Trem Intercidades SP-Campinas: obras em março, R$ 16,85 bi e viagem em 1h04

Imagem: Wikimedia Commons (CC BY 4.0) — Ichibashi

Trem Intercidades SP-Campinas: obras em março, R$ 16,85 bi e viagem em 1h04

Obras do Trem Intercidades São Paulo-Campinas começam em março. Investimento de R$ 16,85 bilhões, velocidade de 140 km/h e operação prevista para 2031.

Fonte principal: Brasil muda de patamar com construção de trem rápido com velocidade de 140 km/h e investimento de R$ 16,8 bilhões: obras · Por Redação Mundo Trilhos


O Trem Intercidades Eixo Norte, que ligará São Paulo a Campinas em cerca de uma hora e quatro minutos, teve suas obras antecipadas para março. O investimento total é de R$ 16,85 bilhões, e a operação comercial está prevista para 2031, segundo informações do clickpetroleoegas.com.br.

O projeto é conduzido pela concessionária TIC Trens, formada pelo consórcio vencedor do leilão de fevereiro de 2024. A empresa é composta pela chinesa CRRC Hong Kong (40%) e pelo Grupo Comporte (60%), da família Constantino. A tecnologia chinesa se alia à gestão brasileira para transformar a mobilidade no interior paulista.

O cronograma original previa início em maio, mas a antecipação foi possível graças à apresentação dos projetos e à obtenção de licenças ambientais e de obra antes do prazo, conforme a Artesp.

O projeto contempla cerca de 100 km de extensão total.
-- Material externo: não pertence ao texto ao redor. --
Paper: PMC3888442
Source: Rummagene, which extracts columns of genes from supplementary tables. Genes are given as human symbols even where the study used another organism, and not in the table's order.

Column: pone.0078995.s002.doc-0-Gene_Symbol
Caption: Detailed information of the genes and p-value of the linear trend are listed in **Table S2**  Genes which showed increasing (a) and decreasing (b) linear trend from group1 to group4; The name, function, fold change (FC) of the genes and p-value of the linear trend are shown under gene ontology classification. (DOC)  Click here for additional data file
Genes (18): ARID4B BCLAF1 BDP1 CHD6 CHD9 DDX17 EID1 GABPA HBP1 JUND KDM6A KRAS MAX RNMT SCAF8 TERF2IP TNF WTAP

Column: pone.0078995.s002.doc-1-Gene_Symbol
Genes (12): ARHGAP27 CDC42EP5 CLDN4 FSCN1 GAS2L3 IFITM5 OCLN PAK2 RXRA SDC4 SMYD5 TRIP10
Paper: PMC8043394
Gene lists read by software from the paper's tables and supplementary files (Rummagene). Names were converted to human gene symbols, whatever the organism studied; row order is not kept.

Column: ppat.1009491.s010.docx-0-Gene
Caption: Real-time PCR kit (#CSA-01190; Bioline, London, UK) using the gene specific primers listed in **S1 Table**  Primers used for RT-qPCR in this study.(DOCX)  Click here for additional data file
Genes (13): CCL20, CXCL1, CXCL8, DEFB1, DEFB4A, DNMT1, DNMT3A, DNMT3B, HPRT1, IL1B, TJP1, TJP2, TNF
Gene lists read by software from the paper's tables and supplementary files (Rummagene). Names were converted to human gene symbols, whatever the organism studied; row order is not kept.

Genes (11): CCND1, EGFR, FGF19, FGF3, FGFR1, KRAS, MAP2K1, MDM2, PIK3CA, PMS2, TP53
Column: or-54-04-08967.nxml-Table_II-Ope_tissue

Genes (334): ABL1, ACVR1B, AKT1, AKT2, AKT3, ALK, ALOX12B, AMER1, APC, AR, ARAF, ARFRP1, ARID1A, ASXL1, ATM, ATR, ATRX, AURKA, AURKB, AXIN1, AXL, BAP1, BARD1, BCL2, BCL2L1, BCL2L2, BCL6, BCOR, BCORL1, BCR, BRAF, BRCA1, BRCA2, BRD4, BRIP1, BTG1, BTG2, BTK, CALR, CARD11, CASP8, CBFB, CBL, CCND1, CCND2, CCND3, CCNE1, CD22, CD274, CD70, CD74, CD79A, CD79B, CDC73, CDH1, CDK12, CDK2, CDK4, CDK6, CDK8, CDKN1A, CDKN1B, CDKN2A, CDKN2B, CDKN2C, CEBPA, CHEK1, CHEK2, CIC, CREBBP, CRKL, CSF1R, CSF3R, CTCF, CTNNA1, CTNNB1, CUL3, CUL4A, CXCR4, CYP17A1, DAXX, DDR1, DDR2, DIS3, DNMT3A, DOT1L, EED, EGFR, EMSY, EP300, EPHA3, EPHB1, EPHB4, ERBB2, ERBB3, ERBB4, ERCC2, ERCC4, ERG, ERRFI1, ESR1, ETV4, ETV5, ETV6, EWSR1, EZH2, EZR, FANCA, FANCC, FANCD2, FANCG, FANCI, FANCL, FAS, FBXW7, FGF10, FGF12, FGF14, FGF19, FGF23, FGF3, FGF4, FGF6, FGFR1, FGFR2, FGFR3, FGFR4, FH, FLCN, FLT1, FLT3, FOXL2, FUBP1, GABRA6, GATA2, GATA3, GATA4, GATA6, GNA11, GNA13, GNAQ, GNAS, GRM3, GSK3B, H3-3A, H3C2, HDAC1, HGF, HNF1A, HRAS, HSD3B1, ID3, IDH1, IDH2, IGF1R, IKBKE, IKZF1, INPP4B, IRF2, IRF4, IRS2, JAK1, JAK2, JAK3, JUN, KDM5A, KDM5C, KDM6A, KDR, KEAP1, KEL, KIT, KLHL6, KNSTRN, KRAS, LTK, LYN, MAF, MAGOH, MAP2K1, MAP2K2, MAP2K4, MAP3K1, MAP3K13, MAPK1, MAX, MCL1, MDM2, MDM4, MED12, MEF2B, MEN1, MERTK, MET, MITF, MKNK1, MLH1, MPL, MRE11, MSH2, MSH3, MSH6, MST1R, MTAP, MTOR, MUTYH, MYB, MYC, MYCL, MYCN, MYD88, NBN, NF1, NF2, NFE2L2, NFKBIA, NKX2-1, NOTCH1, NOTCH2, NOTCH3, NPM1, NRAS, NSD2, NSD3, NT5C2, NTRK1, NTRK2, NTRK3, NUTM1, P2RY8, PALB2, PARP1, PARP2, PARP3, PAX5, PBRM1, PDCD1, PDCD1LG2, PDGFRA, PDGFRB, PDK1, PIK3C2B, PIK3C2G, PIK3CA, PIK3CB, PIK3R1, PIM1, PMS2, POLD1, POLE, PPARG, PPP2R1A, PPP2R2A, PRDM1, PRKAR1A, PRKCI, PRKN, PTCH1, PTEN, PTPN11, PTPRO, QKI, RAC1, RAD21, RAD50, RAD51, RAD51B, RAD51C, RAD51D, RAD52, RAD54L, RAF1, RARA, RB1, RBM10, REL, RET, RHEB, RHOA, RICTOR, RNF43, ROS1, RPTOR, RSPO2, SDC4, SDHA, SDHB, SDHC, SDHD, SETD2, SF3B1, SGK1, SLC34A2, SLX4, SMAD2, SMAD4, SMARCA4, SMARCB1, SMO, SNCAIP, SOCS1, SOX2, SOX9, SPEN, SPOP, SRC, STAG2, STAT3, STK11, SUFU, SYK, TBX3, TEK, TENT5C, TERT, TET2, TGFBR2, TIPARP, TMPRSS2, TNFAIP3, TNFRSF14, TOP1, TP53, TSC1, TSC2, TYRO3, U2AF1, VEGFA, VHL, WT1, XPO1, XRCC2, ZNF217, ZNF703
Column: Supplementary_Data.xlsx-SupTab1-Supplemental_Table_S1_Gene_list_of_CGPs

Paper: PMC12351229
Gene lists read by software from the paper's tables and supplementary files (Rummagene). Names were converted to human gene symbols, whatever the organism studied; row order is not kept.

Genes (31): ABCC8 ALDH1A3 ARX ATF6 CAT DDIT3 EIF2AK3 FOXO1 GCG GLP1R HK1 HK3 INS KCNJ11 LDHA MAFA MAFB NKX2-2 NKX6-1 PAX4 PAX6 PCSK1 PCSK2 PDX1 RPLP0 SLC2A1 SLC2A2 SOD2 SOX9 TBP WFS1
Column: DOM-27-5782-s002.docx-4-Gene_symbol

Genes (11): DDIT3 FOXO1 GLP1R INS KCNJ11 MAFA NKX2-2 NKX6-1 PAX6 PDX1 WFS1
Column: DOM-27-5782-s002.docx-8-Unnamed_0

Paper: PMC12409205
Paper: PMC12873521
Source: Rummagene, which extracts columns of genes from supplementary tables. Genes are given as human symbols even where the study used another organism, and not in the table's order.

Column: BIES-48-e70109-s001.docx-0-Gene
Genes (47): FCN1 ULBP2 PLAC8 MCEMP1 CCL4 SIRPB1 FPR1 UPP1 CXCR2 PPBP MMP1 CD300LF IRF7 PROK2 SLC2A3 TREM1 G0S2 FCGR3B RSAD2 CSF3R SELL PILRA NEFL CLEC4D MNDA IFIT3 CDC6 GZMB MGAM TNFRSF10C FCAR SPP1 SELE OASL ISG15 CXCR1 ITGAX JAK3 GINS2 FGR H2AX CD177 RHCG IL1B FPR2 CR1 TGM2

Column: BIES-48-e70109-s001.docx-0-Gene_1
Genes (47): PCOLCE2 HLA-DQB2 CCN5 IGDCC4 RNASE4 FIBIN ELOVL4 AADAC ANGPTL1 MB NPY1R AADACL2 ADIPOQ SGCG PRKAR2B PLIN4 AR OGN MYH2 MFAP4 SUSD5 PAMR1 PDGFRL NR3C2 DPT BTC MMP27 RCAN2 PADI4 ACTA1 CIDEA IGSF10 MYL1 P2RY14 CHRDL1 BCHE SERTM1 GSTA3 FNDC1 CFH CFD TNN LPL CKM CLCA4 PLIN1 MAMDC2
Column: 41598_2025_15666_MOESM6_ESM.xlsx-Exp_1_Flag_vs_ADARB1-Unnamed_6
Genes (840): ABCC5, ABHD17A, ABI1, ABL1, ABR, ACAP3, ACIN1, ACOT8, ACOT9, ADGRL1, ADNP2, AEN, AFDN, AGPAT3, AGRN, AIRIM, AJUBA, AK3, AKT2, ALDH16A1, AMDHD2, AMFR, AMH, AMOTL2, ANKRD10, ANKRD11, ANKRD33B, ANKRD52, ANKZF1, AP2M1, AP5B1, APBA3, APOBEC3C, ARAP1, AREL1, ARF3, ARFGAP1, ARGLU1, ARHGAP1, ARHGAP35, ARHGDIA, ARHGEF12, ARID1A, ARID3B, ARID4B, ARL6IP4, ARMCX3, ARPC5L, ARRDC4, ASB6, ASH1L, ASXL1, ATAD3B, ATF3, ATF7IP, ATG13, ATN1, ATP13A1, ATP6V0C, ATRX, ATXN2, ATXN2L, ATXN7L3, AURKA, B3GALNT2, BAG3, BAHD1, BAX, BAZ1B, BAZ2A, BCAR1, BCL2L13, BCL2L2, BCR, BICD2, BOD1, BPNT1, BRD1, BRD2, BRD4, BSCL2, BSDC1, BTAF1, BUD13, BYSL, C11orf58, C1QL1, C21orf58, C2orf68, C5orf24, CACUL1, CAMTA2, CAND1, CANT1, CAPN15, CARS1, CASC3, CBX5, CBX6, CCAR1, CCDC137, CCDC142, CCDC93, CCDC97, CCND2, CCNL2, CD2BP2, CD46, CDC42BPB, CDIP1, CDK12, CDK16, CDT1, CELF1, CENATAC, CENPM, CEP170B, CEP89, CERS6, CGGBP1, CHAF1A, CHD2, CHD3, CHD8, CHFR, CHPF2, CHTF18, CIC, CLASRP, CLDN15, CLINT1, CLPB, CLPTM1L, CLTB, CNNM3, CNOT12, CNOT6, CNOT9, COG4, COMMD4, COPA, COPS3, CORO7, CPNE1, CPSF1, CPSF6, CPSF7, CRAMP1, CRCP, CREB5, CRK, CRKL, CSNK1D, CSNK1E, CSNK2A2, CSRNP1, CTBP1, CTDNEP1, CTDSP2, CTSA, CTTN, CWF19L1, CYFIP2, CYTH1, CYTH3, DAZAP1, DCAF16, DCAF5, DCP1A, DDA1, DDR1, DDRGK1, DDX17, DDX19B, DDX39A, DDX46, DDX52, DDX55, DEAF1, DERPC, DESI1, DFFA, DGCR8, DHFR, DHX34, DHX38, DIAPH3, DIDO1, DIPK1B, DLST, DMAP1, DMPK, DMWD, DNAAF5, DNAJB2, DNAJC11, DNAJC14, DNAJC5, DOT1L, DPF2, DPH2, DSN1, DUSP1, DUSP14, DUSP16, DUSP8, DYNC1LI2, ECHDC2, EDC4, EED, EEF1A2, EIF2AK2, EIF2S3, EIF3K, EIF4G1, ELAC2, ELL, ENSA, ENTR1, EP300, EP400, EPN1, ERC1, ERF, ETV7, EWSR1, EXOSC2, FAF1, FAM168A, FAM193A, FAM20B, FAM219A, FAM53C, FASN, FASTK, FASTKD4, FBN2, FBXO38, FBXW11, FBXW5, FCF1, FDPS, FDX2, FDXR, FEM1B, FGFR3, FJX1, FLNA, FLNB, FLNC, FNBP4, FOXC1, FOXJ3, FOXK1, FOXO3, FOXRED2, FUS, GABARAPL1, GABRE, GATAD2B, GATC, GATD1, GEMIN4, GFER, GGA1, GGT7, GIGYF1, GINS1, GINS3, GLS, GLUL, GLYR1, GM2A, GNAS, GNB4, GNL2, GNL3L, GNPTG, GOLGA3, GPATCH8, GPN2, GPR107, GPS2, GPSM1, GSE1, GSR, GTF2H3, GTF3C1, GTPBP1, GUCD1, GZF1, H2AZ2, HAPSTR1, HCFC1, HDAC10, HECTD1, HGS, HGSNAT, HIF1AN, HIP1, HIP1R, HMG20A, HNRNPDL, HNRNPL, HNRNPUL1, HOXB7, HP1BP3, HSPB8, IARS1, ICE1, IER2, IFI27L1, IGF2BP1, IGFBP7, IGHMBP2, ILF3, INIP, INPP5E, IP6K1, IPO9, IRAK1, IRF2BP2, IRF3, IRS2, JUN, KANSL1, KAT8, KCTD10, KDM2A, KDM5A, KDM6A, KDM6B, KIF18B, KIF1B, KIF5B, KIRREL1, KLF11, KLF12, KLF6, KLHDC3, KLHL42, KMT2B, KMT2D, KNTC1, KPNB1, LATS1, LENG8, LIG1, LMAN1, LMNB2, LRRC58, LRRC61, LSS, LTBP3, LTBR, LTN1, LTO1, LYRM2, LZTS2, LZTS3, MADD, MAFG, MAFK, MAGT1, MAML1, MAN1B1, MAN2A2, MAP1S, MAP2K2, MAP2K7, MAP3K7, MAPK1, MARCKS, MARK2, MARK3, MARK4, MARVELD1, MAST2, MATR3, MAU2, MAVS, MBD3, MBD6, MBOAT7, MCFD2, MCM4, MCM7, MCOLN3, MDM2, MDM4, MED13, MEF2A, MEF2D, MFN1, MGAT4B, MIB2, MICALL1, MIER1, MLLT1, MMGT1, MNT, MPHOSPH8, MRI1, MRPL20, MRTO4, MSI1, MSL1, MSL2, MTHFD1L, MTSS2, MUS81, MXD4, MXI1, MYBL2, MYO1C, NAA10, NAA25, NAA30, NAA60, NACC1, NAPB, NASP, NAXD, NCBP3, NCKAP5L, NCLN, NCR3LG1, NCS1, NDE1, NDOR1, NDUFB1, NDUFB8, NDUFC2, NECAP2, NECTIN2, NEMP1, NF2, NFAT5, NFATC2IP, NFIC, NISCH, NIT1, NKAPD1, NOL12, NOM1, NPDC1, NPLOC4, NSD1, NSMF, NUBP2, NUDT16L1, NUMA1, NUP155, NUP43, NUP58, NXF1, NXN, OGA, OGT, OPA3, ORAI2, ORC6, P4HB, PABPC4L, PACSIN2, PAICS, PARP6, PAXX, PCF11, PCMTD2, PCNT, PCSK1N, PDCD7, PDE12, PDPK1, PDRG1, PDZD8, PEBP1, PEX19, PEX26, PGAM5, PGAP6, PHAX, PHF1, PHIP, PHRF1, PI4K2A, PICALM, PIEZO1, PIK3C2A, PIP5K1A, PITX2, PKM, PLEC, PLEKHG2, PLXNA1, PLXNB2, PMAIP1, PMM1, PMM2, PNPO, POFUT2, POGZ, POLE, POLG, POLG2, POLH, POLR1D, POLR2H, POLR3D, POM121, PPFIA1, PPIA, PPM1D, PPP1R10, PPP1R15A, PPP1R15B, PPP1R18, PPP2R5C, PPP3R1, PPP6R2, PPRC1, PREB, PRKAB1, PRKAR2A, PRKCSH, PRKCZ, PROSER1, PROSER2, PRR11, PRR12, PRRC2B, PRRC2C, PSMD12, PSMD3, PSMG3, PTAR1, PTK2, PTOV1, PTPA, PUM2, PUS1, PWWP3A, RAB11FIP3, RAB1B, RAB35, RAB3GAP2, RACK1, RAD1, RAE1, RAN, RANBP2, RAVER1, RBAK, RBFOX2, RBM14, RBM15, RBM19, RBM33, RBM39, RBM5, RBSN, RECQL, REPIN1, RER1, RERE, REXO1, RFLNB, RFNG, RFWD3, RHBDD2, RHBDD3, RHBDL1, RHOBTB3, RHOT2, RING1, RITA1, RLIM, RNASEH2C, RNF115, RNF123, RNF185, RNF216, RNPS1, RPAIN, RPL10A, RPL22, RPL23A, RPL37, RPL37A, RPL7A, RPL7L1, RPRD1B, RPS13, RPS19, RPS27, RPS3A, RPS8, RRAGB, RRAGC, RRP12, RRP36, RSAD1, RSF1, RTKN, SALL3, SAMD11, SART3, SBF1, SCAF1, SCRIB, SDE2, SEC16A, SEC61A1, SELENOO, SELENOT, SELENOW, SENP3, SENP5, SERBP1, SERHL2, SERINC3, SERTAD2, SESN2, SETD1A, SETD1B, SETD5, SETD7, SF1, SH3BP4, SH3GLB2, SHKBP1, SKI, SKIC2, SLC1A3, SLC1A5, SLC20A1, SLC25A22, SLC25A23, SLC25A27, SLC25A3, SLC25A36, SLC25A39, SLC26A2, SLC35E1, SLC35E2B, SLC38A1, SLC3A2, SLC7A5, SMAD6, SMAD7, SMG5, SMPD4, SNAPC4, SNF8, SNRNP70, SNRPD3, SNX17, SOCS3, SOCS7, SON, SP1, SPAG9, SPC24, SPCS3, SPG7, SPTY2D1, SRCAP, SRPK1, SRRM2, SRRT, SRSF10, SRSF3, SSBP4, SSRP1, STEEP1, STK11, STK4, STK40, STX12, SUMO2, SURF4, SURF6, SV2A, SYK, SYNCRIP, SYNGAP1, TACO1, TAF15, TAF1D, TAF8, TAOK1, TAOK2, TARDBP, TBC1D10B, TCERG1, TEAD1, TENT2, TET3, TFDP1, TGOLN2, THOP1, THRA, TICRR, TJAP1, TLK2, TM9SF4, TMEM115, TMEM120B, TMEM164, TMEM63B, TMEM65, TMPO, TOB2, TOPBP1, TOR1AIP2, TP53I11, TP53I13, TPGS1, TRAFD1, TRAP1, TRIB3, TRIM41, TRIM65, TRIP6, TRIR, TRMT13, TRUB2, TSC2, TSC22D2, TSR2, TUBGCP6, TUFT1, TXLNA, TXNL4B, TYK2, TYMS, UBA1, UBALD1, UBAP1, UBAP2, UBE2D3, UBE2I, UBE2J2, UBE2O, UBE2R2, UBE3B, UBN1, UBQLN4, UBR2, UBR4, UBXN7, UCHL1, UCKL1, UHMK1, ULK1, UNKL, UPF3A, UQCR11, USP15, USP21, USP33, USP49, USP9X, VAMP2, VARS2, VAV2, VDAC2, VEZF1, VHL, VPS29, VPS37B, VPS4A, VPS51, WDR26, WDR5, WDR6, WDR90, WDTC1, WEE1, WNK1, WWTR1, XRCC2, XRCC3, XTBD1, YBX1, YIPF2, YKT6, YTHDF1, YY1, YY1AP1, ZACN, ZBTB18, ZBTB4, ZBTB7A, ZBTB7B, ZC3H18, ZC3H4, ZDHHC9, ZFAND2B, ZFAND5, ZFP36L1, ZFTA, ZFTRAF1, ZFX, ZFYVE27, ZIC5, ZMYND19, ZNF121, ZNF200, ZNF205, ZNF263, ZNF282, ZNF3, ZNF316, ZNF337, ZNF358, ZNF384, ZNF408, ZNF431, ZNF500, ZNF512, ZNF512B, ZNF513, ZNF529, ZNF574, ZNF587, ZNF589, ZNF598, ZNF621, ZNF644, ZNF655, ZNF707, ZNF718, ZNF738, ZNF770, ZNF776, ZNF789, ZSWIM8, ZSWIM9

Inclui o Trem Intercidades expresso entre São Paulo (estação Água Branca) e Campinas, o Trem Intermetropolitano com paradas em Louveira, Vinhedo e Valinhos, e a modernização completa da Linha 7-Rubi (Água Branca-Jundiaí), que servirá como espinha dorsal do sistema.

A previsão é que a passagem do Trem Intercidades custe R$ 64,00 na ligação direta, enquanto o Trem Intermetropolitano terá tarifa de R$ 14,05 entre Jundiaí e Campinas.

As obras começaram pela preparação da base da ferrovia. A concessionária identificou nove pontos simultâneos de trabalho no trecho entre Jundiaí e Campinas, ao longo de 40 km. Após a terraplanagem, serão instalados dormentes e trilhos.

O segmento mais complexo é a Linha 7-Rubi, com 60 km onde hoje convivem trens de passageiros da CPTM (400 mil passageiros/dia) e trens de carga da MRS Logística. A renovação antecipada da concessão da MRS prevê a construção de uma via segregada exclusiva para cargas, liberando espaço para o Trem Intercidades. A segregação é pré-condição para a operação segura a 140 km/h.

A TIC Trens já recebeu sete dos nove veículos de manutenção adquiridos da China, pelo Porto de Santos: uma socadora, duas locomotivas, três vagões hopper e um vagão prancha. Os dois restantes (outra socadora e um equipamento de manutenção de rede aérea) estavam previstos para março.

O contrato de concessão tem duração de 30 anos. Do total de R$ 16,85 bilhões, R$ 9,5 bilhões são aportes diretos do Governo do Estado de São Paulo; o restante será financiado pela concessionária.

O projeto representa a maior aposta do governo paulista na modernização do transporte coletivo de média e longa distância, retomando discussões que vinham desde os anos 1990. Além de reduzir o tempo de viagem, o Trem Intercidades deve reorganizar o desenvolvimento urbano ao longo do eixo norte da Região Metropolitana de Campinas.